Everybody’s favourite blogger (or mine, anyway), Max Lindenman, posted more confessional gold this week. I swear, the man has to publish his memoirs.
The title alone of his latest post commands attention: My First Grave Sin: A Christmas Story. However, I’ll just hone in on the ultimate paragraph:
Maybe in the hope of expiating the sin of that first, unworthy, Communion, I rarely commune at all now. Three or four times in a given year is a lot for me. If I can’t make a firm purpose of amendment, I don’t even bother — who would I be fooling? I suppose abstaining does keep me cut off from the primal, life-giving, genius-stoking stuff of Catholicism, but I get another facet of the Catholic experience in spades. That taste of cardboard was my first taste of unworthiness, and by extension, of Catholic guilt.
This raises a very interesting point. A moot point in my case, since I’m a priest, who is obliged to receive communion every time I say Mass. But that’s not true for most Catholics. The Church mandates the faithful receive communion once a year. For the rest of the time, the faithful are free to assist at Mass — which brings countless graces — while abstaining from communion.
The popular practice these days, of course, is to equate Mass with communion. Pope Pius X wished to see more Catholics receive communion more regularly. And why not? When we receive communion, it pleases our Lord. He wants us to approach him, to invite him into our lives, to enter into communion with him. Hence this advice from St Josemaría Escrivá:
He has stayed here for you. It is not reverence to omit going to Communion when well disposed. It’s irreverence only when you receive him unworthily.
But there is also a venerable tradition of “eucharistic fasting,” strong among the Fathers. Pope Benedict treats this in his Pilgrim Fellowship of Faith.
When Augustine felt his death approaching, he “excommunicated” himself and took upon himself ecclesiastical penitence. In his last days, he set himself alongside, in solidarity, with the public sinners who seek forgiveness and grace through the pain of not receiving Communion. He wanted to meet his Lord in the humility of those who hunger and thirst for righteousness, for Him, the righteous and gracious One.
I’m reminded of Simone Weil, who prayed daily in front of the tabernacle, but denied herself the sacraments — even baptism — partly in fear of committing idolatry (seeking the Church’s human consolations in place of God), but also in solidarity with the marginalised.
Ratzinger goes on. Apparently eucharistic fasting was once a common practice.
Probably since the time of the apostles, eucharistic fasting on Good Friday was a part of the Church’s spirituality of Communion. Not receiving Communion on one of the most holy days of the Church’s year, which was celebrated with no Mass and without any Communion of the faithful, was a particularly profound way of sharing in the Passion of the Lord: the sorrowing of the bride from whom the bridegroom has been taken away.
Aha! I’d have to consult the books on this one, but it’s conceivable that the priest himself might exercise eucharistic fasting on Good Friday, even while making communion available to the congregation. It could be a good catechetical point, fostering esteem and awe of the Real Presence, and solidarity with those outside communion.

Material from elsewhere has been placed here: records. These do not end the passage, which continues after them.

Pathway: Pentose phosphate pathway - Parapusillimonas sp. JC17
KEGG pathway pajc00030
Organism: Parapusillimonas sp. JC17 (Prokaryotes > Bacteria > Betaproteobacteria > Parapusillimonas)
Only part of this genome's gene assignments is listed here.
Class: Metabolism > Carbohydrate metabolism

[Reactions]
* D-Ribose 5-phosphate <=> 5-Phospho-alpha-D-ribose 1-diphosphate. ATP + D-Ribose 5-phosphate <=> AMP + 5-Phospho-alpha-D-ribose 1-diphosphate (R01049, EC 2.7.6.1). Catalysed by ribose-phosphate pyrophosphokinase: ACSBPU_17905.
* D-Fructose 1,6-bisphosphate => D-Fructose 6-phosphate. D-Fructose 1,6-bisphosphate + H2O <=> D-Fructose 6-phosphate + Orthophosphate (R00762, EC 3.1.3.11). Catalysed by fructose-1,6-bisphosphatase I: ACSBPU_13695.

[Modules complete in this genome]
* PRPP biosynthesis, ribose-5P => PRPP (M00005)
[Adenine ribonucleotide degradation, AMP => Urate (module M00958, partly present)]
1) AMP => IMP. Reaction R00181. No gene of this genome is placed on this step.
2) IMP => Inosine. IMP + H2O <=> Inosine + Orthophosphate (R01126, EC 3.1.3.5). Catalysed by 5'-nucleotidase: CulFRC11_1576.
3) From the substrate of step 1: AMP => Adenosine. AMP + H2O <=> Adenosine + Orthophosphate (R00183, EC 3.1.3.5). Catalysed by 5'-nucleotidase: CulFRC11_1576.
4) Adenosine => Inosine. Adenosine + H2O <=> Inosine + Ammonia (R01560, EC 3.5.4.4). Catalysed by adenosine deaminase: add (CulFRC11_0516); purine-nucleoside/S-methyl-5'-thioadenosine phosphorylase / adenosine deaminase: CulFRC11_1480.
5) Inosine <=> Hypoxanthine. Inosine + Orthophosphate <=> Hypoxanthine + alpha-D-Ribose 1-phosphate (R01863, EC 2.4.2.1). Catalysed by purine-nucleoside phosphorylase: deoD (CulFRC11_0212); purine-nucleoside/S-methyl-5'-thioadenosine phosphorylase / adenosine deaminase: CulFRC11_1480.
6) Hypoxanthine => Xanthine. Reaction R01768 or R01769. No gene of this genome is placed on this step.
7) Xanthine => Urate. Reaction R02103 or R02107. No gene of this genome is placed on this step.

[Guanine ribonucleotide degradation, GMP => Urate (module M00959, partly present)]
1) GMP => Guanosine. GMP + H2O <=> Guanosine + Orthophosphate (R01227, EC 3.1.3.5). Catalysed by 5'-nucleotidase: CulFRC11_1576.
2) Guanosine <=> Guanine. Guanosine + Orthophosphate <=> Guanine + alpha-D-Ribose 1-phosphate (R02147, EC 2.4.2.1). Catalysed by purine-nucleoside phosphorylase: deoD; purine-nucleoside/S-methyl-5'-thioadenosine phosphorylase / adenosine deaminase: CulFRC11_1480.
3) Guanine => Xanthine. Reaction R01676. No gene of this genome is placed on this step.
4) Xanthine => Urate. Reaction R02103 or R02107. No gene of this genome is placed on this step.

[Further reactions]
  D-Ribose 5-phosphate => 5-Phospho-alpha-D-ribose 1-diphosphate. ATP + D-Ribose 5-phosphate <=> AMP + 5-Phospho-alpha-D-ribose 1-diphosphate (R01049, EC 2.7.6.1). Catalysed by ribose-phosphate pyrophosphokinase: prs (CulFRC11_0752).
  1-(5'-Phosphoribosyl)-5-amino-4-imidazolecarboxamide <=> 5-Amino-4-imidazolecarboxyamide. 1-(5'-Phosphoribosyl)-5-amino-4-imidazolecarboxamide + Diphosphate <=> 5-Amino-4-imidazolecarboxyamide + 5-Phospho-alpha-D-ribose 1-diphosphate (R04378, EC 2.4.2.7). Catalysed by adenine phosphoribosyltransferase: apt (CulFRC11_1247).
  AMP => Adenine. AMP + H2O <=> Adenine + D-Ribose 5-phosphate (R00182, EC 3.2.2.4). Catalysed by AMP nucleosidase: amn (CulFRC11_0093).
  Hypoxanthine => IMP. IMP + Diphosphate <=> Hypoxanthine + 5-Phospho-alpha-D-ribose 1-diphosphate (R01132, EC 2.4.2.8). Catalysed by hypoxanthine phosphoribosyltransferase: hpt (CulFRC11_1884).
  Adenine <=> Deoxyadenosine. Deoxyadenosine + Orthophosphate <=> Adenine + 2-Deoxy-D-ribose 1-phosphate (R02557, EC 2.4.2.1). Catalysed by purine-nucleoside phosphorylase: deoD.
  dAMP <=> dADP. ATP + dAMP <=> ADP + dADP (R01547, EC 2.7.4.3). Catalysed by adenylate kinase: adk.
  dAMP <=> Deoxyadenosine. dAMP + H2O <=> Deoxyadenosine + Orthophosphate (R02088, EC 3.1.3.5). Catalysed by 5'-nucleotidase: CulFRC11_1576.
  Deoxyadenosine => Deoxyinosine. Deoxyadenosine + H2O <=> Deoxyinosine + Ammonia (R02556, EC 3.5.4.4). Catalysed by adenosine deaminase: add.
  Deoxyinosine <=> Hypoxanthine. Deoxyinosine + Orthophosphate <=> Hypoxanthine + 2-Deoxy-D-ribose 1-phosphate (R02748, EC 2.4.2.1). Catalysed by purine-nucleoside phosphorylase: deoD.
  AMP <=> Adenine. AMP + Diphosphate <=> Adenine + 5-Phospho-alpha-D-ribose 1-diphosphate (R00190, EC 2.4.2.7). Catalysed by adenine phosphoribosyltransferase: apt.
  Inosine => Hypoxanthine. Inosine + H2O <=> Hypoxanthine + D-Ribose (R01770, EC 3.2.2.2). Catalysed by inosine/uridine nucleosidase: CulFRC11_1863.
  Adenosine <=> Adenine. Adenosine + Orthophosphate <=> Adenine + alpha-D-Ribose 1-phosphate (R01561, EC 2.4.2.1). Catalysed by purine-nucleoside phosphorylase: deoD; purine-nucleoside/S-methyl-5'-thioadenosine phosphorylase / adenosine deaminase: CulFRC11_1480.
  Xanthine => Xanthosine 5'-phosphate. Xanthosine 5'-phosphate + Diphosphate <=> Xanthine + 5-Phospho-alpha-D-ribose 1-diphosphate (R02142, EC 2.4.2.8). Catalysed by hypoxanthine phosphoribosyltransferase: hpt.
  Xanthosine 5'-phosphate => Xanthosine. Xanthosine 5'-phosphate + H2O <=> Xanthosine + Orthophosphate (R02719, EC 3.1.3.5). Catalysed by 5'-nucleotidase: CulFRC11_1576.
  Xanthosine <=> Xanthine. Xanthosine + Orthophosphate <=> Xanthine + alpha-D-Ribose 1-phosphate (R02297, EC 2.4.2.1). Catalysed by purine-nucleoside phosphorylase: deoD.
  Urea => HCO3- + Ammonia. Urea + 2 H2O <=> HCO3- + 2 Ammonia (R13420, EC 3.5.1.5). Catalysed by urease subunit alpha: ureC (CulFRC11_2017); urease subunit beta: ureB (CulFRC11_2018); urease subunit gamma: ureA (CulFRC11_2019).
  ADP => P1,P4-Bis(5'-adenosyl)tetraphosphate. ADP + ATP <=> Orthophosphate + P1,P4-Bis(5'-adenosyl)tetraphosphate (R00126, EC 2.7.7.53). Catalysed by ATP adenylyltransferase: CulFRC11_1264.
  ATP => 3',5'-Cyclic AMP. ATP <=> 3',5'-Cyclic AMP + Diphosphate (R00089, EC 4.6.1.1). Catalysed by adenylate cyclase: cya (CulFRC11_0269).
  ATP => dATP. ATP + Formate <=> dATP + CO2 + H2O (R11634, EC 1.1.98.6). Catalysed by ribonucleoside-triphosphate reductase (formate): nrdD (CulFRC11_0380).
  GMP => IMP. IMP + Ammonia + NADP+ <=> GMP + NADPH + H+ (R01134, EC 1.7.1.7). Catalysed by GMP reductase: CulFRC11_1546.
  Guanine => GMP. GMP + Diphosphate <=> Guanine + 5-Phospho-alpha-D-ribose 1-diphosphate (R01229, EC 2.4.2.8). Catalysed by hypoxanthine phosphoribosyltransferase: hpt.
  dGTP => dGMP. dGTP + H2O <=> dGMP + Diphosphate (R01855, EC 3.6.1.-). Catalysed by XTP/dITP diphosphohydrolase: CulFRC11_1731.
  dGMP <=> Deoxyguanosine. dGMP + H2O <=> Deoxyguanosine + Orthophosphate (R01968, EC 3.1.3.5). Catalysed by 5'-nucleotidase: CulFRC11_1576.
  dGMP <=> dGDP. ATP + dGMP <=> ADP + dGDP (R02090, EC 2.7.4.8). Catalysed by guanylate kinase: gmk.
  N6-Succino-2-amino-2'-deoxyadenylate => dZMP. N6-Succino-2-amino-2'-deoxyadenylate <=> dZMP + Fumarate (R12851, EC 4.3.2.2). Catalysed by adenylosuccinate lyase: purB.
  dZMP => dZDP. dZMP + ATP <=> dZDP + ADP (R12852, EC 2.7.4.8). Catalysed by guanylate kinase: gmk.
  dZDP => dZTP. dZDP + ATP <=> dZTP + ADP (R12853, EC 2.7.4.6). Catalysed by nucleoside-diphosphate kinase: ndk.
  Deoxyguanosine <=> Guanine. Deoxyguanosine + Orthophosphate <=> Guanine + 2-Deoxy-D-ribose 1-phosphate (R01969, EC 2.4.2.1). Catalysed by purine-nucleoside phosphorylase: deoD.
  dGTP => Deoxyguanosine. dGTP + H2O <=> Deoxyguanosine + Triphosphate (R01856, EC 3.1.5.1). Catalysed by dGTPase: dgt (CulFRC11_1589).
  GTP => Guanosine 3'-diphosphate 5'-triphosphate. ATP + GTP <=> AMP + Guanosine 3'-diphosphate 5'-triphosphate (R00429, EC 2.7.6.5). Catalysed by GTP diphosphokinase / guanosine-3',5'-bis(diphosphate) 3'-diphosphatase: relA (CulFRC11_1246).
  Guanosine 3'-diphosphate 5'-triphosphate <=> Guanosine 3',5'-bis(diphosphate). Guanosine 3'-diphosphate 5'-triphosphate + H2O <=> Guanosine 3',5'-bis(diphosphate) + Orthophosphate (R03409, EC 3.6.1.11, 3.6.1.40). Catalysed by exopolyphosphatase / guanosine-5'-triphosphate,3'-diphosphate pyrophosphatase: gppA2 (CulFRC11_0766), gppA1 (CulFRC11_0304).
  Guanosine 3',5'-bis(diphosphate) <=> GDP. Guanosine 3',5'-bis(diphosphate) + H2O <=> GDP + Diphosphate (R00336, EC 3.1.7.2). Catalysed by GTP diphosphokinase / guanosine-3',5'-bis(diphosphate) 3'-diphosphatase: relA.
  GTP => 3',5'-Cyclic GMP. GTP <=> 3',5'-Cyclic GMP + Diphosphate (R00434, EC 4.6.1.1). Catalysed by adenylate cyclase: cya.
  GTP => dGTP. GTP + Formate <=> dGTP + CO2 + H2O (R11633, EC 1.1.98.6). Catalysed by ribonucleoside-triphosphate reductase (formate): nrdD.
  IDP <=> ITP. ATP + IDP <=> ADP + ITP (R00722, EC 2.7.4.6). Catalysed by nucleoside-diphosphate kinase: ndk.
  ITP => IMP. ITP + H2O <=> IMP + Diphosphate (R00720, EC 3.6.1.66). Catalysed by XTP/dITP diphosphohydrolase: CulFRC11_1731.
  alpha-D-Ribose 1-phosphate <=> D-Ribose 5-phosphate (R01057, EC 5.4.2.2). Catalysed by phosphoglucomutase: pgm (CulFRC11_1767).
  XTP => Xanthosine 5'-phosphate. XTP + H2O <=> Xanthosine 5'-phosphate + Diphosphate (R02720, EC 3.6.1.66). Catalysed by XTP/dITP diphosphohydrolase: CulFRC11_1731.
  dIDP <=> dITP. ATP + dIDP <=> ADP + dITP (R03530, EC 2.7.4.6). Catalysed by nucleoside-diphosphate kinase: ndk.
  dITP => 2'-Deoxyinosine 5'-phosphate. dITP + H2O <=> 2'-Deoxyinosine 5'-phosphate + Diphosphate (R03531, EC 3.6.1.66). Catalysed by XTP/dITP diphosphohydrolase: CulFRC11_1731.
  Adenylyl sulfate => P1,P4-Bis(5'-adenosyl)tetraphosphate. Adenylyl sulfate + ATP <=> Sulfate + P1,P4-Bis(5'-adenosyl)tetraphosphate (R01618, EC 2.7.7.53). Catalysed by ATP adenylyltransferase: CulFRC11_1264.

With characteristic acuity, Ratzinger notes the necessary qualifications:
Such fasting — which could not be allowed to become arbitrary of course, but would have to be consonant with the spiritual guidance of the Church — could help people towards a deepening of their personal relation to the Lord in the Sacrament; it could be an act of solidarity with all who have a yearning for the Sacrament but cannot receive it . . .
. . I would not of course wish to suggest by this a return to some kind of Jansenism: in biological life, as in spiritual life, fasting presumes that eating is the normal thing to do. Yet from time to time we do need a cure for falling into mere habit and its dullness. Sometimes we need to be hungry — need bodily and spiritual hunger — so as once more to comprehend the Lord’s gifts and to understand the suffering of our brethren who are hungry.
Spiritual hunger, like bodily hunger, can be a vehicle of love.